The threat of a malpractice suit is a distressing matter for any professional. Many lawyers hesitate before advising their malpractice carrier of a claim. They may fear their insurance premium will dramatically increase. If the dispute is over a relatively small amount of money, the lawyer may be willing to compensate the client out of his or her own pocket, rather than putting the insurer on notice of the claim.
The lawyer may simply choose to represent him- or herself, thereby avoiding putting the insurer on notice. As with suing a doctor for malpractice, lawyers take malpractice allegations very personally. A lawyer who will have to pay any settlement out of his or her own pocket may fight the claim with great intensity. Attorneys are trained to do so. Keep that in mind when a client approaches you with a legal malpractice claim. Also, remember the axiom: She who represents herself has a fool for a lawyer. This applies to lawyers, too.

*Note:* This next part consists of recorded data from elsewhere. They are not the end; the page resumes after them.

A KEGG organism pathway
Organism: Salmonella enterica subsp. enterica serovar Javiana (Prokaryotes > Bacteria > Enterobacteria > Salmonella)

## Reactions
L-Tyrosine => L-Tyrosyl-tRNA(Tyr). ATP + L-Tyrosine + tRNA(Tyr) <=> AMP + Diphosphate + L-Tyrosyl-tRNA(Tyr) (R02918, EC 6.1.1.1). Catalysed by tyrosyl-tRNA synthetase: CFSAN001992_04345.
L-Alanine => L-Alanyl-tRNA. ATP + L-Alanine + tRNA(Ala) <=> AMP + Diphosphate + L-Alanyl-tRNA (R03038, EC 6.1.1.7). Catalysed by alanyl-tRNA synthetase: alaS (CFSAN001992_19405).
L-Arginine => L-Arginyl-tRNA(Arg). ATP + L-Arginine + tRNA(Arg) <=> AMP + Diphosphate + L-Arginyl-tRNA(Arg) (R03646, EC 6.1.1.19). Catalysed by arginyl-tRNA synthetase: argS (CFSAN001992_01885).
L-Asparagine => L-Asparaginyl-tRNA(Asn). ATP + L-Asparagine + tRNA(Asn) <=> AMP + Diphosphate + L-Asparaginyl-tRNA(Asn) (R03648, EC 6.1.1.22). Catalysed by asparaginyl-tRNA synthetase: asnC (CFSAN001992_06655).
L-Cysteine => L-Cysteinyl-tRNA(Cys). ATP + L-Cysteine + tRNA(Cys) <=> AMP + Diphosphate + L-Cysteinyl-tRNA(Cys) (R03650, EC 6.1.1.16). Catalysed by cysteinyl-tRNA synthetase: cysS (CFSAN001992_08600).
L-Glutamine => Glutaminyl-tRNA. ATP + L-Glutamine + tRNA(Gln) <=> AMP + Diphosphate + Glutaminyl-tRNA (R03652, EC 6.1.1.18). Catalysed by glutaminyl-tRNA synthetase: CFSAN001992_07965.
Glycine => Glycyl-tRNA(Gly). ATP + Glycine + tRNA(Gly) <=> AMP + Diphosphate + Glycyl-tRNA(Gly) (R03654, EC 6.1.1.14). Catalysed by glycyl-tRNA synthetase alpha chain: glyQ (CFSAN001992_15365); glycyl-tRNA synthetase beta chain: glyS (CFSAN001992_15370).
L-Histidine => L-Histidyl-tRNA(His). ATP + L-Histidine + tRNA(His) <=> AMP + Diphosphate + L-Histidyl-tRNA(His) (R03655, EC 6.1.1.21). Catalysed by histidyl-tRNA synthetase: hisS (CFSAN001992_20940).
L-Isoleucine => L-Isoleucyl-tRNA(Ile). ATP + L-Isoleucine + tRNA(Ile) <=> AMP + Diphosphate + L-Isoleucyl-tRNA(Ile) (R03656, EC 6.1.1.5). Catalysed by isoleucyl-tRNA synthetase: ileS (CFSAN001992_10800).
L-Leucine => L-Leucyl-tRNA. ATP + L-Leucine + tRNA(Leu) <=> AMP + Diphosphate + L-Leucyl-tRNA (R03657, EC 6.1.1.4). Catalysed by leucyl-tRNA synthetase: leuS (CFSAN001992_08085).
L-Lysine => L-Lysyl-tRNA. ATP + L-Lysine + tRNA(Lys) <=> AMP + Diphosphate + L-Lysyl-tRNA (R03658, EC 6.1.1.6). Catalysed by lysyl-tRNA synthetase, class II: lysS (CFSAN001992_18375).
L-Methionine => L-Methionyl-tRNA. ATP + L-Methionine + tRNA(Met) <=> AMP + Diphosphate + L-Methionyl-tRNA (R03659, EC 6.1.1.10). Catalysed by methionyl-tRNA synthetase: metG (CFSAN001992_00590).
L-Methionyl-tRNA + 10-Formyltetrahydrofolate <=> Tetrahydrofolate + N-Formylmethionyl-tRNA (R03940, EC 2.1.2.9). Catalysed by methionyl-tRNA formyltransferase: fmt (CFSAN001992_16540).
L-Phenylalanine => L-Phenylalanyl-tRNA(Phe). ATP + L-Phenylalanine + tRNA(Phe) <=> AMP + Diphosphate + L-Phenylalanyl-tRNA(Phe) (R03660, EC 6.1.1.20). Catalysed by phenylalanyl-tRNA synthetase alpha chain: pheS (CFSAN001992_04915); phenylalanyl-tRNA synthetase beta chain: pheT (CFSAN001992_04910).
L-Proline => L-Prolyl-tRNA(Pro). ATP + L-Proline + tRNA(Pro) <=> AMP + Diphosphate + L-Prolyl-tRNA(Pro) (R03661, EC 6.1.1.15). Catalysed by prolyl-tRNA synthetase: CFSAN001992_09765.
L-Serine => L-Seryl-tRNA(Ser). ATP + L-Serine + tRNA(Ser) <=> AMP + Diphosphate + L-Seryl-tRNA(Ser) (R03662, EC 6.1.1.11). Catalysed by seryl-tRNA synthetase: CFSAN001992_06835.
L-Threonine => L-Threonyl-tRNA(Thr). ATP + L-Threonine + tRNA(Thr) <=> AMP + Diphosphate + L-Threonyl-tRNA(Thr) (R03663, EC 6.1.1.3). Catalysed by threonyl-tRNA synthetase: thrS (CFSAN001992_04935).
L-Tryptophan => L-Tryptophanyl-tRNA(Trp). ATP + L-Tryptophan + tRNA(Trp) <=> AMP + Diphosphate + L-Tryptophanyl-tRNA(Trp) (R03664, EC 6.1.1.2). Catalysed by tryptophanyl-tRNA synthetase: CFSAN001992_11420, CFSAN001992_16175.
L-Valine => L-Valyl-tRNA(Val). ATP + L-Valine + tRNA(Val) <=> AMP + Diphosphate + L-Valyl-tRNA(Val) (R03665, EC 6.1.1.9). Catalysed by valyl-tRNA synthetase: valS (CFSAN001992_11590).
L-Aspartate => L-Aspartyl-tRNA(Asp). tRNA(Asp) + L-Aspartate + ATP <=> L-Aspartyl-tRNA(Asp) + Diphosphate + AMP (R05577, EC 6.1.1.12). Catalysed by aspartyl-tRNA synthetase: aspS (CFSAN001992_01925).
L-Glutamate => L-Glutamyl-tRNA(Glu). tRNA(Glu) + L-Glutamate + ATP <=> L-Glutamyl-tRNA(Glu) + Diphosphate + AMP (R05578, EC 6.1.1.17). Catalysed by glutamyl-tRNA synthetase: gltX (CFSAN001992_21485).
L-Serine => L-Seryl-tRNA(Sec). ATP + L-Serine + tRNA(Sec) <=> AMP + Diphosphate + L-Seryl-tRNA(Sec) (R08218, EC 6.1.1.11). Catalysed by seryl-tRNA synthetase: CFSAN001992_06835.
L-Seryl-tRNA(Sec) => L-Selenocysteinyl-tRNA(Sec). L-Seryl-tRNA(Sec) + Selenophosphoric acid <=> L-Selenocysteinyl-tRNA(Sec) + Orthophosphate (R08219, EC 2.9.1.1). Catalysed by L-seryl-tRNA(Ser) seleniumtransferase: CFSAN001992_11740, CFSAN001992_15225.

## Other genes on the map
CFSAN001992t22390: tRNA-Ala [K14218]
CFSAN001992t22420: tRNA-Ala [K14218]
CFSAN001992t22424: tRNA-Ala [K14218]
CFSAN001992t22484: tRNA-Ala [K14218]
CFSAN001992t22486: tRNA-Ala [K14218]
CFSAN001992t22348: tRNA-Arg [K14219]
CFSAN001992t22350: tRNA-Arg [K14219]
CFSAN001992t22382: tRNA-Arg [K14219]
CFSAN001992t22434: tRNA-Arg [K14219]
CFSAN001992t22466: tRNA-Arg [K14219]
CFSAN001992t22468: tRNA-Arg [K14219]
CFSAN001992t22470: tRNA-Arg [K14219]
CFSAN001992t22472: tRNA-Arg [K14219]
CFSAN001992t22488: tRNA-Arg [K14219]
CFSAN001992t22324: tRNA-Asn [K14220]
CFSAN001992t22326: tRNA-Asn [K14220]
CFSAN001992t22328: tRNA-Asn [K14220]
CFSAN001992t22330: tRNA-Asn [K14220]
CFSAN001992t22386: tRNA-Asp [K14221]
CFSAN001992t22388: tRNA-Asp [K14221]
CFSAN001992t22438: tRNA-Asp [K14221]
CFSAN001992t22336: tRNA-Cys [K14222]
CFSAN001992t22372: tRNA-Gln [K14223]
CFSAN001992t22374: tRNA-Gln [K14223]
CFSAN001992t22378: tRNA-Gln [K14223]
CFSAN001992t22380: tRNA-Gln [K14223]
CFSAN001992t22410: tRNA-Glu [K14224]
CFSAN001992t22440: tRNA-Glu [K14224]
CFSAN001992t22446: tRNA-Glu [K14224]
CFSAN001992t22474: tRNA-Glu [K14224]
CFSAN001992t22334: tRNA-Gly [K14225]
CFSAN001992t22402: tRNA-Gly [K14225]
CFSAN001992t22404: tRNA-Gly [K14225]
CFSAN001992t22406: tRNA-Gly [K14225]
CFSAN001992t22414: tRNA-Gly [K14225]
CFSAN001992t22458: tRNA-Gly [K14225]
CFSAN001992t22432: tRNA-His [K14226]
CFSAN001992t22392: tRNA-Ile [K14227]
CFSAN001992t22422: tRNA-Ile [K14227]
CFSAN001992t22426: tRNA-Ile [K14227]
CFSAN001992t22338: tRNA-Leu [K14228]
CFSAN001992t22370: tRNA-Leu [K14228]
CFSAN001992t22394: tRNA-Leu [K14228]
CFSAN001992t22396: tRNA-Leu [K14228]
CFSAN001992t22398: tRNA-Leu [K14228]
CFSAN001992t22400: tRNA-Leu [K14228]
CFSAN001992t22430: tRNA-Leu [K14228]
CFSAN001992t22450: tRNA-Leu [K14228]
CFSAN001992t22358: tRNA-Lys [K14229]
CFSAN001992t22360: tRNA-Lys [K14229]
CFSAN001992t22362: tRNA-Lys [K14229]
CFSAN001992t22366: tRNA-Lys [K14229]
CFSAN001992t22476: tRNA-Lys [K14229]
CFSAN001992t22368: tRNA-Met [K14230]
CFSAN001992t22376: tRNA-Met [K14230]
CFSAN001992t22452: tRNA-Met [K14230]
CFSAN001992t22454: tRNA-Met [K14230]
CFSAN001992t22460: tRNA-Met [K14230]
CFSAN001992t22462: tRNA-Met [K14230]
CFSAN001992t22408: tRNA-Phe [K14231]
CFSAN001992t22456: tRNA-Phe [K14231]
CFSAN001992t22322: tRNA-Pro [K14232]
CFSAN001992t22428: tRNA-Pro [K14232]
CFSAN001992t22444: tRNA-Pro [K14232]
CFSAN001992t22332: tRNA-Ser [K14233]
CFSAN001992t22352: tRNA-Ser [K14233]
CFSAN001992t22354: tRNA-Ser [K14233]
CFSAN001992t22356: tRNA-Ser [K14233]
CFSAN001992t22464: tRNA-Ser [K14233]
CFSAN001992t22384: tRNA-Thr [K14234]
CFSAN001992t22412: tRNA-Thr [K14234]
CFSAN001992t22418: tRNA-Thr [K14234]
CFSAN001992t22448: tRNA-Thr [K14234]
CFSAN001992t22436: tRNA-Trp [K14235]
CFSAN001992t22340: tRNA-Tyr [K14236]
CFSAN001992t22342: tRNA-Tyr [K14236]
CFSAN001992t22416: tRNA-Tyr [K14236]
CFSAN001992t22344: tRNA-Val [K14237]
CFSAN001992t22346: tRNA-Val [K14237]
CFSAN001992t22364: tRNA-Val [K14237]
CFSAN001992t22478: tRNA-Val [K14237]
CFSAN001992t22480: tRNA-Val [K14237]
CFSAN001992t22482: tRNA-Val [K14237]
CFSAN001992t22442: tRNA-Sec [K14238]

## Compounds on the map
L-Glutamate; Glycine; L-Alanine; L-Lysine; L-Aspartate; L-Arginine; L-Glutamine; L-Serine; L-Methionine; L-Tryptophan; L-Phenylalanine; L-Tyrosine; L-Cysteine; Tetrahydrofolate; L-Leucine; L-Histidine; L-Proline; L-Asparagine; L-Valine; L-Threonine; 10-Formyltetrahydrofolate; L-Isoleucine; L-Alanyl-tRNA; O-Phospho-L-serine; L-Lysyl-tRNA; L-Leucyl-tRNA; L-Arginyl-tRNA(Arg); Glutaminyl-tRNA; Glycyl-tRNA(Gly); L-Methionyl-tRNA; L-Seryl-tRNA(Ser); L-Valyl-tRNA(Val); L-Prolyl-tRNA(Pro); L-Tyrosyl-tRNA(Tyr); L-Aspartyl-tRNA(Asp); L-Glutamyl-tRNA(Glu); L-Histidyl-tRNA(His); L-Threonyl-tRNA(Thr); L-Cysteinyl-tRNA(Cys); L-Isoleucyl-tRNA(Ile); N-Formylmethionyl-tRNA; L-Asparaginyl-tRNA(Asn); L-Phenylalanyl-tRNA(Phe); L-Tryptophanyl-tRNA(Trp); L-Glutamyl-tRNA(Gln); L-Aspartyl-tRNA(Asn); L-Seryl-tRNA(Sec); L-Selenocysteinyl-tRNA(Sec); L-Pyrrolysine; O-Phosphoseryl-tRNA(Sec); O-Phosphoseryl-tRNA(Cys); L-Pyrrolysyl-tRNA(Pyl)

The pathway described above: Aminoacyl-tRNA biosynthesis - Salmonella enterica subsp. enterica serovar Javiana
KEGG pathway senj00970
Class: Genetic Information Processing > Translation

## Related pathways
Alanine, aspartate and glutamate metabolism; Glycine, serine and threonine metabolism; Cysteine and methionine metabolism; Valine, leucine and isoleucine biosynthesis; Lysine biosynthesis; Arginine and proline metabolism; Histidine metabolism; Tryptophan metabolism; Phenylalanine, tyrosine and tryptophan biosynthesis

In the unhappy event of committing malpractice, you should place your carrier on notice as soon as possible. If you even suspect that a claim will be brought against you, put the carrier on notice. If you don’t, you risking prejudicing the insurer’s ability to defend you. Since every insurance policy requires the insured to report claims promptly and provide full cooperation to the insurer, if you fail to do so, your risk losing your coverage. Unless you are prepared to pay both the cost of your defense and any settlement or judgment, you should cooperate fully with your carrier. You have been paying those premiums every year for exactly this situation.
I have had to put my carrier on notice of a potential claim against me twice in my career. In both cases, I was happy I did. I got help from a lawyer my insurance company recommended. And fortunately, I prevailed in both cases. My premium did not go up. Simply reporting a claim should not cause your premium to rise. Because of the deductible in my policy, I had to pay for the lawyer’s time. But it was worth it and I was able to sleep at night.